# INFORMATION SHOWN
Possible Homo sapiens genes, matched automatically to the figure's text: NOX4, NLRP3, GPX4, TLR4, SOD1, SLC7A11

Caption: Mechanisms of sepsis-induced kidney injury. LPS regulate kidney inflammation by modulating the NLRP3/NF-κB or TLR4/Myd88/NF-κB signaling pathways; regulate oxidative stress and ferroptosis by modulating the NOX4, Nrf2 or P13K/Akt signaling pathways; and LPS-induced inflammatory mediators can lead to renal microcirculation disorders, renal hypoperfusion, ischemia and hypoxia and exacerbate sepsis-induced kidney injury. LPS, lipopolysaccharide; PAMPS, pathogen-associated molecular patterns; DAMPs, damage-associated molecular patterns; NLRP3, NOD-like receptor family pyrin domain containing 3; TLR4, Toll-like receptor 4; MyD88, myeloid differentiation factor 88; PI3K, phosphatidylinositol 3-kinase; Akt, protein kinase B; NOX4, NADPH oxidase 4; ROS, reactive oxygen species; SOD, superoxide dismutase; GSH, glutathione; GPX4, glutathione peroxidase 4
Paper: Research status and advances in dexmedetomidine for sepsis-induced multiple organ dysfunction syndrome (Review). Ming-Wei Liu, et al. Int J Mol Med. 2025 Jun;55(6). PMC12045470, F4
Pathway figure: Sepsis-induced kidney injury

# EXERCISE OBJECTIVE
Without any change, reproduce the listing above in full.

# REPLY TO THE TASK
Possible Homo sapiens genes, matched automatically to the figure's text: NOX4, NLRP3, GPX4, TLR4, SOD1, SLC7A11

Caption: Mechanisms of sepsis-induced kidney injury. LPS regulate kidney inflammation by modulating the NLRP3/NF-κB or TLR4/Myd88/NF-κB signaling pathways; regulate oxidative stress and ferroptosis by modulating the NOX4, Nrf2 or P13K/Akt signaling pathways; and LPS-induced inflammatory mediators can lead to renal microcirculation disorders, renal hypoperfusion, ischemia and hypoxia and exacerbate sepsis-induced kidney injury. LPS, lipopolysaccharide; PAMPS, pathogen-associated molecular patterns; DAMPs, damage-associated molecular patterns; NLRP3, NOD-like receptor family pyrin domain containing 3; TLR4, Toll-like receptor 4; MyD88, myeloid differentiation factor 88; PI3K, phosphatidylinositol 3-kinase; Akt, protein kinase B; NOX4, NADPH oxidase 4; ROS, reactive oxygen species; SOD, superoxide dismutase; GSH, glutathione; GPX4, glutathione peroxidase 4
Paper: Research status and advances in dexmedetomidine for sepsis-induced multiple organ dysfunction syndrome (Review). Ming-Wei Liu, et al. Int J Mol Med. 2025 Jun;55(6). PMC12045470, F4
Pathway figure: Sepsis-induced kidney injury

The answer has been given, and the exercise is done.